Die Bankenaufsicht, das ist die neu geschaffene Bundesanstalt für Finanzdienstleistungsaufsicht (BaFin), die seit Mai vergangenen Jahres über die 2700 Kredit-institute, 800 Finanzdienstleister und 700 Versicherungen in Deutschland wacht. Die rund 1000 Mitarbeiter in Bonn und Frankfurt am Main kümmern sich um Kundenschutz, Solvenzaufsicht und Anfragen, die in- und ausländische Terror- und Geldwäschebekämpfer zu Kontostammdaten in Deutschland haben. Bei 500 Millionen Konten war das bislang ein mühseliges Geschäft. Terroristen und Mafiosi verfügen wie jeder andere über Zugriff auf Konten und Depots bei mehreren Banken. Die Verflechtungen lassen sich erst jetzt mit einem vertretbarem Aufwand aufdecken, da alle Stammdaten in einem einzigen Pool zur Verfügung stehen.

Antworten innerhalb von 30 Minuten

Die Banken schicken dazu die Kontostammdaten verschlüsselt an externe Rechenzentren, auf die die BaFin mit verschlüsselten Anfragen zugreift. Neu eingerichtete Konten oder veränderte Zugriffsrechte müssen die Geldinstitute täglich nachmelden, sodass nach und nach Kontenhistorien mit allen Stammdatenänderungen in den vergangenen drei Jahren entstehen. Fragen dazu will die BaFin in durchschnittlich 30 Minuten beantwortet wissen; nie darf eine Antwort länger als zwölf Stunden auf sich warten lassen. Weitere Anforderungen sind auf www.bankenfachverband.de unter dem Stichwort „24c“ genauestens aufgelistet. Die Kosten für das dort beschriebene Prozedere - von einer Sprecherin der BaFin liebevoll „Rüsselverfahren“ genannt - tragen die Geldinstitute selbst. 15000 Euro verlangt beispielsweise die Fiducia für die Systeminstallation bei Banken mit mehr als 250000 Konten; 34 Euro pro 1000 Konten kommen an jährlichen Kosten für die Datenpflege hinzu. Und auch EDS und T-Systems wollen am neuen Markt partizipieren.
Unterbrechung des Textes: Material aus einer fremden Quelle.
Organism: Beta vulgaris
Source: MapMan bin assignment (PLAZA 5.0)

Genes assigned to this bin (1):
- EL10Ac5g13077

MapMan bin: Chromatin organisation > post-translational histone modification > histone lysine methylation > JmjC group histone demethylase activities > histone demethylase (KDM5)
Identifier: 12.3.3.8.2
Parent terms: is a Chromatin organisation > post-translational histone modification > histone lysine methylation > JmjC group histone demethylase activities
Kras
Organism: Mus musculus (translated from human by orthology)
Identifier: P32883
Protein name: GTPase KRas

Regulation collected from pathway and interaction resources:
1. Raf1 (RAF proto-oncogene serine/threonine-protein kinase) acts on Kras [BioGRID, DIP, HINT, HPRD, InnateDB, IntAct, Lit-BM-17, NetPath, PhosphoPoint, SPIKE; PMID 19029954, 8307946, 20080631, 10783161, 25852190, 32414921, 32591521, 33608534, 34526658, 37268708, 38354232, 9446616, 20802526, 31980649, 10882715, 10958680, 16041367, 16093354, 23153539, 26721396, 9516156]
2. Shoc2 (Leucine-rich repeat protein SHOC-2) activates Kras [ACSN, CancerCellMap, HPRD, InnateDB, SignaLink3; PMID 11023813, 11226259, 17496910, 19289794, 19541618, 19565474, 10783161, 9674433, 18988627, 21071413, 23331499]
3. Prkca activates Kras [PhosphoSite, SignaLink3, Wang, iPTMnet; PMID 16483930, 18182391, 18458061, 20802526, 25713064, 27791178, 34333552, 23331499, 9922370]
4. Rap1gds1 (Rap1 GTPase-GDP dissociation stimulator 1) activates Kras [HINT, HPRD, InnateDB, Lit-BM-17, SIGNOR, SPIKE; PMID 11948427, 33961781, 20709748, 21242305, 16189514]
5. Sos1 (Son of sevenless homolog 1) activates Kras [HINT, KEGG-MEDICUS, SIGNOR, SignaLink3, Wang; PMID 30683722, 33723061, 25624485, 16293107, 23331499]
6. Src (Proto-oncogene tyrosine-protein kinase Src) activates Kras [KEGG-MEDICUS, PhosphoSite, REACH, SIGNOR, Sparser, Wang; PMID 26854235, 30644389, 34725361, 9096340]
7. Bcl2 (Apoptosis regulator Bcl-2) acts on Kras [ACSN, HPRD; PMID 12040186, 8929532, 10490827]
8. Lztr1 (Leucine-zipper-like transcriptional regulator 1) inhibits Kras [HINT, SIGNOR; PMID 30872527, 31337872, 30442762]
9. Fnta (Protein farnesyltransferase/geranylgeranyltransferase type-1 subunit alpha) activates Kras [HPRD, SIGNOR; PMID 12374986, 24294527]
10. Fntb (Protein farnesyltransferase subunit beta) activates Kras [HPRD, SIGNOR; PMID 12374986, 24294527]
11. Nf1 (Neurofibromin) inhibits Kras [HINT, SIGNOR, Wang; PMID 31611389, 32697994]
12. Dab2ip inhibits Kras [SIGNOR; PMID 27858941]
13. Efr3a (Protein EFR3 homolog A) activates Kras [SIGNOR; PMID 34504076]
14. Ptpn11 (Tyrosine-protein phosphatase non-receptor type 11) activates Kras [SIGNOR, Wang; PMID 26617336]
15. Ptpn2 (Tyrosine-protein phosphatase non-receptor type 2) inhibits Kras [SIGNOR; PMID 33122197]
16. Rasa4 (Ras GTPase-activating protein 4) inhibits Kras [ACSN, KEGG-MEDICUS; PMID 16488589]
17. Rasgef1a activates Kras [SIGNOR; PMID 19201597]
18. Rasgef1b (Ras-GEF domain-containing family member 1B) activates Kras [SIGNOR; PMID 19201597]
19. Rasgef1c (Ras-GEF domain-containing family member 1C) activates Kras [SIGNOR; PMID 19201597]
20. Rasgrp2 (RAS guanyl-releasing protein 2) activates Kras [HPRD, Wang; PMID 10918068]
21. Rin1 activates Kras [SIGNOR; PMID 11784866]
22. Sos2 activates Kras [KEGG-MEDICUS, SIGNOR, Wang; PMID 21779497]
23. Signalling regulators without a cited paper, each activates Kras: Ager [KEGG-MEDICUS]; Egf, Egfr, Erbb2, Erbb3, Fgfr1, Frs2, Frs3, Gnai1, Gnai2, Gnai3, Grb2, Igf1r, Il2, Il2ra, Il2rb, Il2rg, Jak1, Jak2, Jak3, Kit, Lck, Met, Ntf3, Ntrk3, Pdgfra, Pdgfrb, Pik3ca, Prkcb, Prkcg, Rasgrf1, Rasgrf2, Rasgrp1, Rasgrp3, Rasgrp4, Sh2b1, Sh2b2, Socs3 [Wang]
24. Signalling regulators without a cited paper, each inhibits Kras: Dok2, Efnb1, Efnb2, Efnb3, Ephb2, Gab1, Gab2, Pdgfb, Prkce, Prkcz [Wang]; Rasa1, Rasa2 [KEGG-MEDICUS, Wang]; Rasa3, Rasal1 [KEGG-MEDICUS]
25. Signalling regulators without a cited paper, each acts on Kras: Prkcq [iPTMnet]
26. Myc (Myc proto-oncogene protein) induces transcription of Kras [ExTRI, TRRUST, DoRothEA confidence D; PMID 10672043, 21252116, 22081066, 8076602]
27. Nr3c1 (Glucocorticoid receptor) induces transcription of Kras [ExTRI, NTNU.Curated; PMID 21784148]
28. Dephosphorylation at Tyr32 by Ptpn11 [SIGNOR; PMID 26617336]
29. Phosphorylation at Tyr32 by Src [PhosphoSite, REACH, SIGNOR, Sparser; PMID 34725361]; Ptpn11 [SIGNOR; PMID 26617336]
30. Phosphorylation at Tyr64 by Src [PhosphoSite, REACH, SIGNOR; PMID 34725361]
31. Ubiquitination at Lys170 by Lztr1 [SIGNOR; PMID 30442762]
32. Phosphorylation at Ser181 by Prkcq [PhosphoSite]; Prkaca [PhosphoSite]; Prkca [PhosphoSite]
33. Binding partners, no direction known: Calm1 [HINT, HPRD, Lit-BM-17; PMID 11585916, 12727204]; Kras [BioGRID, DIP, HINT, IntAct; PMID 27213482, 26051715, 24256730, 24889603, 25087006, 26037647, 28105276, 28235199, 28621541, 28706291, 28781083, 28781124, 29199977, 29282294, 29373830, 29706533, 29760531, 29989546, 30093669, 30683716, 30952657, 31231840, 31324887, 31332011, 31341022, 31390567, 31531201, 31649109, 31820981, 32187889, 32227412, 32250617, 32486141, 32591521, 32605999, 32779487, 33145412, 34380736, 34558391, 34703570, 34983849, 34992247, 35024121, 35075146, 35104933, 35404998, 35471939, 35864332, 35926326, 35930206, 36001446, 36300829, 36399068, 36516586, 37395055, 37399416, 37556505, 37590355, 37681415, 37833074, 37849557, 38176113, 38229748, 38354232, 38443470, 38589574]; Nr3c2 [KEGG]; Pde6d [DIP, HINT; PMID 23698361, 27791178, 35104933]; Rassf2 [HPRD, InnateDB, SPIKE; PMID 12732644, 17145710]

Die vier großen Dachverbände von Banken und Sparkassen haben zwar pflichtgemäß gegen diese zusätzliche Belastung protestiert, konnten allerdings nicht mehr für ihre Mitglieder tun, als ihnen Hilfe durch die eigenen IT-Tochterfirmen anzubieten. Postbank-Projektleiter Essler hat dieses Angebot angenommen. Die IT-Tochter des Bundesverbands Öffentlicher Banken Deutschlands (VÖB-ZVD) speichert für ihn die verschlüsselten Daten, pflegt neue oder veränderte Kontozugriffsrechte ein und betreibt die Software, die aus den XML-Dateien der BaFin die Suchanfragen für die Datenbank generiert. 1,5 Terabyte hält Bereichsleiter Hermann Beckers in einem SAN (Storage Area Network) bereit, auf das zwei x-440-Server von IBM zugreifen; mehr als die Hälfte der Speicherkapazität ist der Postbank vorbehalten. Da diese und die ebenfalls in Bonn ansässige VÖB-ZVD bereits an anderen Stellen kooperieren, müssen sie für den zusätzlichen Daten-Traffic auch keine neuen Telefonverbindungen aufbauen. Die Kosten dafür wären ebenfalls an der Postbank kleben geblieben.
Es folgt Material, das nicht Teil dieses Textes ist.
Tricarboxylic acid cycle in Salinisphaera japonica YTM-1

Class: Carbohydrate metabolism. Proteins placed by automatic annotation (unreviewed entries).

Sub-pathway: isocitrate from oxaloacetate
Step 1 of 2: citrate synthase (unknown stereospecificity) (EC 2.3.3.16); citrate (Si)-synthase (EC 2.3.3.1). Genes: gltA (SAJA_08830, A0A423PQR9)
  oxaloacetate + acetyl-CoA + H2O = citrate + CoA + H(+) [RHEA:16845]
Step 1 of 2: citrate synthase (unknown stereospecificity) (EC 2.3.3.16); citrate (Si)-synthase (EC 2.3.3.1); 2-methylcitrate synthase (EC 2.3.3.5). Genes: SAJA_12180 (A0A423PJS5)
  oxaloacetate + acetyl-CoA + H2O = citrate + CoA + H(+) [RHEA:16845]
  propanoyl-CoA + oxaloacetate + H2O = (2S,3S)-2-methylcitrate + CoA + H(+) [RHEA:23780]
Step 2 of 2: aconitate hydratase (EC 4.2.1.3). Genes: SAJA_00080 (A0A423Q216)
  citrate = D-threo-isocitrate [RHEA:10336]

Sub-pathway: succinate from succinyl-CoA (ligase route)
Step 1 of 1: succinate--CoA ligase (ADP-forming) (EC 6.2.1.5); succinate--CoA ligase (GDP-forming) (EC 6.2.1.4). Genes: sucD (SAJA_08175, A0A423PR00), sucC (SAJA_08170, A0A423PR11)
  succinate + ATP + CoA = succinyl-CoA + ADP + phosphate [RHEA:17661]
  GTP + succinate + CoA = succinyl-CoA + GDP + phosphate [RHEA:22120]

Sub-pathway: fumarate from succinate (eukaryal route)
Step 1 of 1: succinate dehydrogenase (EC 1.3.5.1). Genes: SAJA_00610 (A0A423Q2C0)
  a quinone + succinate = fumarate + a quinol [RHEA:40523]

Sub-pathway: (S)-malate from fumarate
Step 1 of 1: fumarate hydratase (EC 4.2.1.2). Genes: fumC (SAJA_10840, A0A423PLS3)
  (S)-malate = fumarate + H2O [RHEA:12460]

Not placed at a step:
Other members. Genes: SAJA_00615 (A0A423Q2F0)
Tricarboxylic acid cycle in Taishania pollutisoli

Class: Carbohydrate metabolism. Proteins placed by automatic annotation (unreviewed entries).

Sub-pathway: (S)-malate from fumarate
Step 1 of 1: fumarate hydratase (EC 4.2.1.2). Genes: fumC (H9Y05_09390, A0A8J6TZV9)
  (S)-malate = fumarate + H2O [RHEA:12460]

Sub-pathway: isocitrate from oxaloacetate
Step 1 of 2: citrate synthase (unknown stereospecificity) (EC 2.3.3.16); citrate (Si)-synthase (EC 2.3.3.1). Genes: H9Y05_12275 (A0A8J6PM00)
  oxaloacetate + acetyl-CoA + H2O = citrate + CoA + H(+) [RHEA:16845]
Step 2 of 2: aconitate hydratase (EC 4.2.1.3). Genes: H9Y05_00810 (A0A8J6U1E6)
  citrate = D-threo-isocitrate [RHEA:10336]

Sub-pathway: succinate from succinyl-CoA (ligase route)
Step 1 of 1: succinate--CoA ligase (ADP-forming) (EC 6.2.1.5); succinate--CoA ligase (GDP-forming) (EC 6.2.1.4). Genes: sucD (H9Y05_13030, A0A8J6PM81), sucC (H9Y05_10950, A0A8J6U2H2)
  succinate + ATP + CoA = succinyl-CoA + ADP + phosphate [RHEA:17661]
  GTP + succinate + CoA = succinyl-CoA + GDP + phosphate [RHEA:22120]
Tricarboxylic acid cycle in Nocardia terrae

Class: Carbohydrate metabolism. Proteins placed by automatic annotation (unreviewed entries).

Sub-pathway: succinyl-CoA from 2-oxoglutarate (dehydrogenase route)
Step 1 of 1: dihydrolipoyllysine-residue succinyltransferase (EC 2.3.1.61); oxoglutarate dehydrogenase (succinyl-transferring) (EC 1.2.4.2). Genes: GPX89_32670 (A0A7K1V5Q0)
  N(6)-[(R)-dihydrolipoyl]-L-lysyl-[protein] + succinyl-CoA = N(6)-[(R)-S(8)-succinyldihydrolipoyl]-L-lysyl-[protein] + CoA [RHEA:15213]
  N(6)-[(R)-lipoyl]-L-lysyl-[protein] + 2-oxoglutarate + H(+) = N(6)-[(R)-S(8)-succinyldihydrolipoyl]-L-lysyl-[protein] + CO2 [RHEA:12188]

Sub-pathway: succinate from succinyl-CoA (ligase route)
Step 1 of 1: succinate--CoA ligase (ADP-forming) (EC 6.2.1.5); succinate--CoA ligase (GDP-forming) (EC 6.2.1.4). Genes: sucC (GPX89_37525, A0A7K1V8E3), sucD (GPX89_37530, A0A7K1V8M6)
  succinate + ATP + CoA = succinyl-CoA + ADP + phosphate [RHEA:17661]
  GTP + succinate + CoA = succinyl-CoA + GDP + phosphate [RHEA:22120]

Sub-pathway: fumarate from succinate (eukaryal route)
Step 1 of 1: succinate dehydrogenase (EC 1.3.5.1). Genes: GPX89_16145 (A0A7K1UX55)
  a quinone + succinate = fumarate + a quinol [RHEA:40523]

Sub-pathway: (S)-malate from fumarate
Step 1 of 1: fumarate hydratase (EC 4.2.1.2). Genes: fumC (GPX89_31790, A0A7K1V5I7)
  (S)-malate = fumarate + H2O [RHEA:12460]

Sub-pathway: oxaloacetate from (S)-malate (quinone route)
Step 1 of 1: malate dehydrogenase (quinone) (EC 1.1.5.4). Genes: mqo (GPX89_05435, A0A7K1UQW0), mqo (GPX89_14185, A0A7K1UW63), mqo (GPX89_34890, A0A7K1V6Y5), mqo (GPX89_43025, A0A7K1VBU9)
  (S)-malate + a quinone = a quinol + oxaloacetate [RHEA:46012]

Sub-pathway: isocitrate from oxaloacetate
Step 1 of 2: citrate synthase (unknown stereospecificity) (EC 2.3.3.16); citrate (Si)-synthase (EC 2.3.3.1). Genes: GPX89_18210 (A0A7K1UY24)
  oxaloacetate + acetyl-CoA + H2O = citrate + CoA + H(+) [RHEA:16845]
Step 2 of 2: aconitate hydratase (EC 4.2.1.3); 2-methylisocitrate dehydratase (EC 4.2.1.99). Genes: acnA (GPX89_13650, A0A7K1UVC1)
  citrate = D-threo-isocitrate [RHEA:10336]
  (2S,3R)-3-hydroxybutane-1,2,3-tricarboxylate = 2-methyl-cis-aconitate + H2O [RHEA:17941]

Not placed at a step:
Other members. Genes: GPX89_18195 (A0A7K1UZ68)
Organism: Leptospira bandrabouensis. Proteins placed by automatic annotation (unreviewed entries).

Sub-pathway: (S)-malate from fumarate
Step 1 of 1: fumarate hydratase (EC 4.2.1.2). Genes: fumC (EHR08_06005, A0A6H3NZY7)
  (S)-malate = fumarate + H2O [RHEA:12460]

Sub-pathway: oxaloacetate from (S)-malate (quinone route)
Step 1 of 1: malate dehydrogenase (quinone) (EC 1.1.5.4). Genes: mqo (EHR08_19400, A0A6H3NJ08)
  (S)-malate + a quinone = a quinol + oxaloacetate [RHEA:46012]

Sub-pathway: isocitrate from oxaloacetate
Step 1 of 2: citrate synthase (unknown stereospecificity) (EC 2.3.3.16); citrate (Si)-synthase (EC 2.3.3.1). Genes: EHR08_19260 (A0A6H3NK63), EHR08_07965 (A0A6H3NTN5)
  oxaloacetate + acetyl-CoA + H2O = citrate + CoA + H(+) [RHEA:16845]
Step 2 of 2: aconitate hydratase (EC 4.2.1.3). Genes: EHR08_17525 (A0A6H3NR63)
  citrate = D-threo-isocitrate [RHEA:10336]

Sub-pathway: succinate from succinyl-CoA (ligase route)
Step 1 of 1: succinate--CoA ligase (ADP-forming) (EC 6.2.1.5); succinate--CoA ligase (GDP-forming) (EC 6.2.1.4). Genes: sucD (EHR08_12325, A0A6H3NR60), sucC (EHR08_12330, A0A6H3NRF0)
  succinate + ATP + CoA = succinyl-CoA + ADP + phosphate [RHEA:17661]
  GTP + succinate + CoA = succinyl-CoA + GDP + phosphate [RHEA:22120]

Pathway: tricarboxylic acid cycle (carbohydrate metabolism) in Leptospira bandrabouensis.
Tricarboxylic acid cycle in Candidatus Kinetoplastidibacterium desouzai TCC079E

Class: Carbohydrate metabolism. Proteins placed by automatic annotation (unreviewed entries).

Sub-pathway: succinate from succinyl-CoA (ligase route)
Step 1 of 1: succinate--CoA ligase (ADP-forming) (EC 6.2.1.5); succinate--CoA ligase (GDP-forming) (EC 6.2.1.4). Genes: sucC (CDSE_0443, M1LU08), sucD (CDSE_0445, M1M3F2)
  succinate + ATP + CoA = succinyl-CoA + ADP + phosphate [RHEA:17661]
  GTP + succinate + CoA = succinyl-CoA + GDP + phosphate [RHEA:22120]
Tricarboxylic acid cycle in Salinimonas sediminis

Class: Carbohydrate metabolism. Proteins placed by automatic annotation (unreviewed entries).

Sub-pathway: isocitrate from oxaloacetate
Step 1 of 2: citrate synthase (unknown stereospecificity) (EC 2.3.3.16); citrate (Si)-synthase (EC 2.3.3.1). Genes: D0Y50_08935 (A0A346NLS3)
  oxaloacetate + acetyl-CoA + H2O = citrate + CoA + H(+) [RHEA:16845]
Step 1 of 2: citrate synthase (unknown stereospecificity) (EC 2.3.3.16); citrate (Si)-synthase (EC 2.3.3.1); 2-methylcitrate synthase (EC 2.3.3.5). Genes: D0Y50_15025 (A0A346NPU6)
  oxaloacetate + acetyl-CoA + H2O = citrate + CoA + H(+) [RHEA:16845]
  propanoyl-CoA + oxaloacetate + H2O = (2S,3S)-2-methylcitrate + CoA + H(+) [RHEA:23780]
Step 2 of 2: aconitate hydratase (EC 4.2.1.3). Genes: acnA (D0Y50_17825, A0A346NST0)
  citrate = D-threo-isocitrate [RHEA:10336]
Step 2 of 2: aconitate hydratase (EC 4.2.1.3); 2-methylisocitrate dehydratase (EC 4.2.1.99). Genes: acnB (D0Y50_03050, A0A346NIS6)
  citrate = D-threo-isocitrate [RHEA:10336]
  (2S,3R)-3-hydroxybutane-1,2,3-tricarboxylate = 2-methyl-cis-aconitate + H2O [RHEA:17941]

Sub-pathway: succinate from succinyl-CoA (ligase route)
Step 1 of 1: succinate--CoA ligase (ADP-forming) (EC 6.2.1.5); succinate--CoA ligase (GDP-forming) (EC 6.2.1.4). Genes: sucC (D0Y50_08970, A0A346NLS9), sucD (D0Y50_08975, A0A346NLT0)
  succinate + ATP + CoA = succinyl-CoA + ADP + phosphate [RHEA:17661]
  GTP + succinate + CoA = succinyl-CoA + GDP + phosphate [RHEA:22120]

Sub-pathway: fumarate from succinate (eukaryal route)
Step 1 of 1: succinate dehydrogenase (EC 1.3.5.1). Genes: D0Y50_08950 (A0A346NLS5)
  a quinone + succinate = fumarate + a quinol [RHEA:40523]

Not placed at a step:
Other members. Genes: sdhD (D0Y50_08945, A0A346NLS4)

Abgetrennt vom täglichen Bankgeschäft

Dass die Banken die Kontostammdaten verschlüsselt und gesondert vom operativen Geschäft bereitstellen müssen, erklärt die BaFin mit dem Datenschutz. Die Banken sollen nicht wissen, welche Personen gerade von staatlichen Ermittlern der Geldwäsche oder des Terrorismus verdächtigt werden. Diese erwarten offensichtlich, dass sie auch viele Unschuldige ins Visier nehmen werden, denen man grundlose Verdächtigungen durch ihre Hausbank ersparen möchte. Mit bis zu 250 Anfragen pro Stunde rechnet Beckers vom IT-Dienstleister VÖB-ZVD, der neben der Postbank noch 20 weitere Geldinstitute in Sachen 24c betreut. „Genau wissen wir natürlich nicht, wie viele Anfragen kommen werden“, ergänzt Beckers. Auch die BaFin kann nur erahnen, wie oft in- und ausländische Bedarfsträger anklopfen werden.